Accreditation and demonstrated ability Accreditation fees and industry access

RECOMMENDATION 19: It is recommended that pre-accreditation training become a mandatory requirement for new entrants seeking first time accreditation. Before achieving accreditation, exporters and key staff would be expected to attend relevant training, and demonstrate competence in a range of topics, including outcome-based standards, risk management, incident management, compliance and legislative issues.
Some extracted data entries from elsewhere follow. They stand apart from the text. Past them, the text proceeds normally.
cyanidin 3,7-diglucoside polyacylation biosynthesis

Organism: Oryza meridionalis
Source: OmeridionalisCyc enzyme list, placed on PMN pathways by enzyme name (computationally predicted pathway/genome database)

Reaction steps:
1. cyanidin 3,7-di-O-β-D-glucoside + 1-O-4-hydroxybenzoyl-β-D-glucose => cyanidin 3-O-glucoside-7-O-(6-O-(p-hydroxybenzoyl)-glucoside) + D-glucopyranose (EC 2.3.1.-; RXN-15372)
   enzyme: cyanidin 3,7-diglucoside acyltransferase, encoded by OMERI11G09870, OMERI11G09880, OMERI11G09920, OMERI11G10630, OMERI11G10680, OMERI06G17580, OMERI03G29630
2. cyanidin 3-O-glucoside-7-O-(6-O-(p-hydroxybenzoyl)-glucoside) + 1-O-4-hydroxybenzoyl-β-D-glucose => cyanidin 3-O-glucoside-7-O-(6-O-(4-O-(glucosyl)-oxybenzoyl)-glucoside) + 4-hydroxybenzoate + H+ (EC 2.4.1.-; RXN-15373)
   no enzyme is linked to this step in the database
3. cyanidin 3-O-glucoside-7-O-(6-O-(4-O-(glucosyl)-oxybenzoyl)-glucoside) + 1-O-4-hydroxybenzoyl-β-D-glucose => cyanidin 3-O-glucoside-7-O-(6-O-(4-O-(6-O-(p-hydroxybenzoyl)-glucosyl)-oxybenzoyl)-glucoside) + D-glucopyranose (EC 2.3.1.-; RXN-15374)
   enzyme: cyanidin 3-O-glucoside-7-O-(6-O-(4-O-(glucosyl)-oxybenzoyl)-glucoside) acyltransferase, encoded by OMERI11G09870, OMERI11G09880, OMERI11G09920, OMERI11G10630, OMERI11G10680, OMERI06G17580, OMERI03G29630

Genes (7): OMERI11G09870, OMERI11G09880, OMERI11G09920, OMERI11G10630, OMERI11G10680, OMERI06G17580, OMERI03G29630

Identifier: PWY-7464
Pathway class: Anthocyanin Biosynthesis
Linked pathways: cyanidin 3,7-di-O-β-D-glucoside -> cyanidin diglucoside biosynthesis (acyl-glucose dependent)
Expected taxonomic range: Magnoliopsida
Expected taxonomic range: Magnoliopsida
References: PMID 19554240, 7763601, 20971893, 22673029, 24179131

Summary (from the reference record of this pathway):
The occurrence of 7-polyacylated anthocyanins as the main pigments inducing blue color(s) in flowers has been reported from various plant families [PMID 19554240]. Many of them are delphinidin derivatives which have been found in the Campanulaceae family, for instance violdelphin (see violdelphin biosynthesis) [PMID 7763601]. The formation of this pigment, i.e. violdelphin is different from the anthocyanin 3,5-glucoside derivatives, for instance found in the Gentianaceae family (see gentiodelphin biosynthesis) where gentiodelphin fulfills the same function as violdelphin in conferring blue flower colors to this species. The formation of 7-polyacylated cyanidins (this pathway) has its beginning with cyanidin 3,7-di-O-β-D-glucoside which has been formed as a crucial compound before [PMID 20971893, 22673029] (see cyanidin diglucoside biosynthesis (acyl-glucose dependent)). The progression of the cyanidin 3,7-diglucoside polyacylation biosynthesis has been elucidated by enzymes isolated from sepals of Delphinium grandiflorum assayed with cyanidin 3,7-diglucoside derivative intermediates deduced from the delphinidin 3-rutinoside 7-diglucosides of the violdelphin biosynthesis. The noteworthiness of this pathway is the utilization of one acyl-glucose donor, i.e. 1-O-4-hydroxybenzoyl-β-D-glucose by both glucosyltransferases and acetyltransferases which further furnish the cyanidin 7-O-side chain. The donor provides both glucosyl- and p-hydroxybenzoyl groups and in doing so serves as a zwitter donor in the cyanidin 3,7-diglucoside polyacylation biosynthesis [PMID 24179131]. The two acylation steps in the pathway, i.e. the conversion of cyanidin 3,7-di-O-β-D-glucoside to cyanidin 3-O-glucoside-7-O-(6-O-(p-hydroxybenzoyl)-glucoside) and cyanidin 3-O-glucoside-7-O-(6-O-(4-O-(glucosyl)-oxybenzoyl)-glucoside) to cyanidin 3-O-glucoside-7-O-(6-O-(4-O-(6-O-(p-hydroxybenzoyl)-glucosyl)-oxybenzoyl)-glucoside) have been demonstrated in crude extracts from sepals of Delphinium grandiflorum. Although the cDNA (SCPL2) for the acyl-glucose dependent anthocyanin glucoside(s) acyltransferase was obtained the expression in an recombinant organism failed but its molecular function could be confirmed in vivo in white Delphinium varieties where the gene was absent [PMID 24179131]. Two cDNA's encoding for the acyl-glucose dependent anthocyanin 7-O-(6-O-(p-hydroxybenzoyl)-glucoside) glucosyltransferase catalyzing the conversion of cyanidin 3-O-glucoside-7-O-(6-O-(p-hydroxybenzoyl)-glucoside) to cyanidin 3-O-glucoside-7-O-(6-O-(4-O-(glucosyl)-oxybenzoyl)-glucoside) were also isolated, expressed in E. coli and biochemically identified. Both, glucosyltransferase and acyltransferase were localized to the vacuole which coincides with the localization of violdelphin [PMID 24179131] and the occurrence of other enzymes of the pathway [PMID 20971893, 22673029].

The training will be specific to livestock-type and export-method. Furthermore, it is recommended that the LESCO be responsible for the development, conduct and scheduling of relevant pre-accreditation training; and the monitoring of attendance. The fee structure for such training would be determined on a fee-for-service basis. RECOMMENDATION 20: It is recommended that the LESCO be responsible for the relevant pre-accreditation training, including development, conduct, scheduling and quality assurance.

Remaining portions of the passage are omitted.